US Coast Guard Vice Admiral Thad Allen (L), New Orleans Mayor Ray Magin (C) and Gen. Russell Honore attend a press conference in New Orleans 20 September 2005. The approach of hurricane Rita, brewing off the coast of Florida, is forcing new evacuations in parts of this city already ravaged by hurricane Katrina three weeks ago. AFP photo by Robyn Beck.
Houston, Texas (AFP) Sep 20, 2005
The Texas coastal county of Galveston will order a mandatory evacuation on Wednesday in preparation for Hurricane Rita, the office of emergency management said Tuesday.
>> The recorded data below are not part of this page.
GO term: negative regulation of connective tissue growth factor production
Species: Rattus norvegicus
Database: Gene Ontology annotations
Description: Any process that stops, prevents, or reduces the frequency, rate, or extent of connective tissue growth factor production.
Identifier: GO:0032683
Synonyms: down regulation of connective tissue growth factor production; down-regulation of connective tissue growth factor production; downregulation of connective tissue growth factor production; negative regulation of CCN2 production; negative regulation of CTGF production; negative regulation of Fisp12 production
Parent terms: is a negative regulation of cytokine production; is a regulation of connective tissue growth factor production
Regulates: negatively regulates connective tissue growth factor production
Aspect: biological process
Evidence codes: ISO sequence orthology

Genes annotated directly (1):
- Slc2a10 (solute carrier family 2 member 10): acts upstream of or within, ISO
# response to oxygen-glucose deprivation

Organism: Gallus gallus
Source: Gene Ontology annotations
Aspect: biological process
Evidence codes: IEA electronic annotation

Any process that results in a change in state or activity of a cell or an organism (in terms of movement, secretion, enzyme production, gene expression, etc.) as a result of the deprivation of oxygen and glucose.

Genes annotated directly (1):
- NPPC (natriuretic peptide C): involved in, IEA

Identifier: GO:0090649
Synonyms: response to OGD
Parent terms: is a response to nutrient levels; is a response to decreased oxygen levels
Organism: Homo sapiens
Source: DisGeNET, curated associations
Class: Disease or Syndrome

Associated genes (5):
- APOE (apolipoprotein E): score 0.40; CTD; 2 papers
- NOS3 (nitric oxide synthase 3): score 0.40; CTD; 1 papers
- KL (klotho): score 0.40; CTD; 1 papers
- SERPINA1 (serpin family A member 1): score 0.31; CTD; 1 papers
- GSTA4 (glutathione S-transferase alpha 4): score 0.30; CTD; 2 papers

Disease: Arteriosclerosis
UMLS: C0003850
# hereditary sensory neuropathy type 1E

Organism: Homo sapiens
Source: Alliance of Genome Resources disease annotations
Evidence codes: IAGP association of genotype and phenotype

A hereditary sensory and autonomic neuropathy type 1 characterized by adult onset of progressive peripheral sensory loss, progressive hearing impairment, and early-onset dementia that has material basis in heterozygous mutation in the DNMT1 gene on chromosome 19p13.

Associated genes (1):
- DNMT1 (DNA methyltransferase 1): implicated, IAGP

Identifier: DOID:0070158
Synonyms: dementia, deafness, and sensory neuropathy; DNMT1-related dementia, deafness, and sensory neuropathy; Hearing loss ankle anomalies and neurological regression-dementia; hereditary sensory and autonomic neuropathy type 1E; hereditary sensory and autonomic neuropathy type 1 with dementia and hearing loss; hereditary sensory and autonomic neuropathy, type IE
Parent terms: is a hereditary sensory and autonomic neuropathy type 1; is a dementia; is a syndrome; is a Congenital Limb Deformities; is a Deafness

A county judge said he is planning on issuing a mandatory evacuation of nursing homes and assisted-living facilities beginning at 6:00 am (9:00 GMT) Wednesday, with a mandatory evacuation of the general population beginning at 6:00 pm (2100 GMT) and continuing through Thursday afternoon.
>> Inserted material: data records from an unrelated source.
Organism: Homo sapiens
Source: ChEA3 tissue library, pancreas
Content: genes co-expressed with the factor in samples of this tissue

Co-expressed genes (300):
HUWE1, USP34, ATG2B, PUM2, WDFY3, TNKS, MED13, GSK3B, BLTP1, SPECC1L, PRPF8, NF1, BCOR, AFF4, AGAP1, AKAP11, UBR5, WNK1, CLASP1, PCNX1, YLPM1, SMG7, USP24, PRR14L, ANKRD17,
ZC3H11A, RALGAPB, NR2C2, BRAF, CCDC6, AP1G1, CREB3L2, ZNF318, UBE4B, DYNC1H1, USP9X, ARHGEF12, XPR1, NCOA6, UBR3, TAOK1, WAC, ZCCHC14, AFF1, PTPN11, ATP9A, SLC23A2, CNOT1, TEAD1, SOS1,
IGF1R, MTMR3, ADAR, TCF20, SIK2, RANBP2, SPIRE1, PDS5B, SEC24B, NCKAP1, ARCN1, GGA2, FYCO1, VPS13D, OTUD4, RGP1, BRPF3, ARFGEF1, IDS, ZNF507, TNKS2, PCM1, NBR1, PEG10, PUM1,
LONRF2, BPNT2, CHD8, RAPH1, APC, KCTD3, ZNF592, TMEM178B, MACF1, HIPK2, SIK3, RPS6KA3, RIMOC1, SYNJ1, KDM3B, PHF2, FAM120B, CSDE1, SMCR8, MRTFB, PDZD8, ZHX3, ECPAS, TOP2B, IQGAP1,
DIP2B, BCL9, GIGYF2, ZZEF1, BMPR2, STXBP1, ZXDB, TAB2, ZSWIM5, SOCS7, GATAD2B, ZBTB4, MSL2, UNC13A, KAT6A, TEX2, CBX5, ATRN, MFSD6, CAPRIN1, CAMSAP2, GPR75, ATMIN, AGFG1, CLTC,
TMEM131, RPRD2, DENND11, TRIM33, TMED8, ZFR, SPIN1, ANKFY1, SIN3A, KLHL42, GPR107, MEF2A, MYCBP2, CDON, SNX25, ARMCX4, ARFGEF2, KIF1B, SEPTIN3, RNF111, RFX7, FOXJ3, CLOCK, SYNJ2, DCAF1,
DYNLL2, PTBP3, NAV1, OCRL, TBL1X, ZMYND11, CRTC3, RAB3GAP2, UBAP2L, ZFYVE9, ABLIM1, FAM91A1, BTRC, LATS1, HIPK1, MYO5A, KIAA1671, SNX19, G3BP2, EP300, ZNF280B, MAP3K2, PHF3, MED1, EIF4G3,
TGOLN2, HTT, KIDINS220, SLC7A2, PDCD6IP, FRS2, SCRN1, SLC10A5, RELCH, PDPK1, ZKSCAN2, GLI3, ELL2, ZNF275, KCND3, PER3, MAPK1, SLC7A1, OSBP, RP11-317B17.4, ITCH, MTMR7, IL6ST, ITPR1, BSN,
ARFGEF3, ZKSCAN8, RABGAP1, TTBK2, NMNAT2, PDS5A, NSD1, MFAP3, QSER1, TP53BP1, BICRAL, FOXJ2, PCDHGB3, VIRMA, GPRASP3, NR3C2, GNAO1, HERC2, FBXO38, CMTM4, CAMSAP1, KIF13A, ARF3, MAP2, CPD,
CDK12, MED13L, DICER1, TRAPPC10, KIF5A, NEO1, USP7, TASOR2, MED14, UBP1, UBR4, NFASC, CAPN7, CANX, ABHD2, LARP1, PAPSS2, PDZD2, MEGF9, WASHC5, SCAF8, ATP2A2, COBLL1, BACE1, MYO1D,
NDST2, PKD2, ZNF175, XRN1, HIVEP2, ZMIZ1, PAFAH1B1, KDM3A, GNS, SETD2, FBXO30, ASXL2, NCR3LG1, PAPOLA, RAB3B, YTHDF3, POGK, KLHDC10, RP11-266L9.3, RP5-1100E15.4, CACNA2D2, ELAPOR1, TAB3, PIK3C2A, SEC24D,
ZBTB33, SMARCA2, SMAD4, CERK, FHIP2A, PCDHB6, COBL, RC3H2, SDK1, CTD-2010I16.1, CSNK1G1, HTATSF1, CPLANE1, FOXN3, SOS2, CD46, VWA8, GPR135, SMC1A, CYB5D1, AREL1, CERS6, MSI2, HDLBP, BTBD7

Transcription factor: ARHGAP35 (Rho GTPase activating protein 35)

Local schools have already closed and government offices will be closed Wednesday amid fears the hurricane could strike the region.

Hurricane Rita pounded the fragile Florida Keys islands Tuesday as it barreled toward the oil-rich Gulf of Mexico.
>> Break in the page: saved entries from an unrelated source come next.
cataract 27
Homo sapiens, Rat Genome Database disease ontology annotations

A cataract that has material basis in mutation in the region 2p12.

Identifier: DOID:0110233
Synonyms: cataract 27 nuclear progressive; Cataract, Congenital, Nuclear Progressive; CCNP; CTRCT27; nuclear progressive cataract
Parent terms: is a genetic disease; is a cataract
Evidence codes: EXP inferred from experiment; IAGP association of genotype and phenotype

Genes annotated directly (2):
- GJA8 (gap junction protein alpha 8): EXP from CTD PMID:14627691
- PAX6 (paired box 6): IAGP PMID:22393272
# sieve element differentiation

Organism: Arabidopsis thaliana
Source: Gene Ontology annotations
Aspect: biological process
Evidence codes: IGI genetic interaction; IMP mutant phenotype

The process whereby a relatively unspecialized cell acquires specialized features of a sieve element.

Genes annotated directly (3):
- NAC045 (NAC domain containing protein 45): acts upstream of or within, IMP PMID:25081480
- AT3G15380 (Plasma-membrane choline transporter family protein): acts upstream of or within, IMP PMID:25008948
- NAC086 (NAC domain containing protein 86): acts upstream of or within, IGI with NAC045 PMID:25081480

Further genes annotated to more specific terms (2):
AT2G44830, BRX

Identifier: GO:0090603
Parent terms: is a cell differentiation
Child terms with annotated genes: sieve cell differentiation (2); sieve element enucleation (2)
# intracellular membrane-bounded organelle

Organism: Drosophila melanogaster
Source: Gene Ontology annotations
Aspect: cellular component
Further genes annotated only to more specific terms: 6047
Evidence codes: ISS sequence or structural similarity

Organized structure of distinctive morphology and function, bounded by a single or double lipid bilayer membrane and occurring within the cell. Includes the nucleus, mitochondria, plastids, vacuoles, and vesicles. Excludes the plasma membrane.

Genes annotated directly (1):
- chico (chico): located in, ISS

Identifier: GO:0043231
Synonyms: intracellular membrane-enclosed organelle
Parent terms: is a membrane-bounded organelle; is a intracellular organelle
Child terms with annotated genes: nucleus (3487); mitochondrion (1146); vacuole (260); endoplasmic reticulum (794); endoplasmic reticulum-Golgi intermediate compartment (29); Golgi apparatus (453); cis-Golgi network (17); mitochondrial derivative (27); microbody (124); subsynaptic reticulum (12); intracellular vesicle (530); omegasome (3)
# preribosome

Organism: Homo sapiens
Source: Harmonizome dataset COMPARTMENTS Curated Protein Localization Evidence Scores
Set type: cellular component
Association: protein-cellular component associations by integrating evidence from manual literature curation
Measurement: association by literature curation

Any complex of pre-rRNAs, ribosomal proteins, and associated proteins formed during ribosome biogenesis. (Gene Ontology, GO_0030684)

Genes (21):
- WDR12 (WD repeat domain 12)
- UTP4 (UTP4 small subunit processome component)
- NOL11 (nucleolar protein 11)
- PIN4 (peptidylprolyl cis/trans isomerase, NIMA-interacting 4)
- BOP1 (BOP1 ribosomal biogenesis factor)
- PES1 (pescadillo ribosomal biogenesis factor 1)
- UTP20 (UTP20 small subunit processome component)
- NOP14 (NOP14 nucleolar protein)
- RPS7 (ribosomal protein S7)
- RPSA (ribosomal protein SA)
- UTP11 (UTP11 small subunit processome component)
- TBL3 (transducin beta like 3)
- RRP1 (ribosomal RNA processing 1)
- UTP14A (UTP14A small subunit processome component)
- FCF1 (FCF1 rRNA-processing protein)
- UTP23 (UTP23 small subunit processome component)
- WDR36 (WD repeat domain 36)
- CASP8 (caspase 8)
- RRP1B (ribosomal RNA processing 1B)
- ALG11 (ALG11 alpha-1,2-mannosyltransferase)
- FTSJ3 (FtsJ RNA 2'-O-methyltransferase 3)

Those wishing to enter the county to check on their boats or summer houses were warned to do so no later than noon on Wednesday as all traffic will be directed northbound after mandatory evacuation begins.

Shelters have been set up in three nearby towns and pets will be allowed in the shelters, officials said. Many Louisiana residents were deterred from staying in a shelter during the deadly Hurricane Katrina because they did not want to abandon their pets.

Located just south of Houston, the county of Galveston is home to some 267,000 people.

New Orleans residents flee again amid new hurricane threat
New Orleans, Louisiana, Sept 20 (AFP) - Storm-weary New Orleans residents began fleeing their devastated city again Tuesday as Hurricane Rita threatened the Gulf Coast three weeks after Katrina's deadly passage through Louisiana.

Rita's threat forced Mayor Ray Nagin to suspend his plan to gradually repopulate the city this week as he urged residents who have come back to pack up and leave again.

The new exodus came as President George W. Bush toured the Gulf of Mexico region ravaged by Katrina on August 29 for the fifth time.

Nagin said residents were gathering at the convention center to take buses out of the city. "We have had an influx of evacuees that have made their way to the convention center. We've already evacuated two busloads of individuals," Nagin told a news conference here alongside Louisiana Governor Kathleen Blanco.

Blanco said she had declared a state of emergency for southwest Louisiana and urged people to flee.

A decision on mandatory evacuations will be made Wednesday as officials, who came under fire for their slow response to Katrina, monitor the new hurricane's track.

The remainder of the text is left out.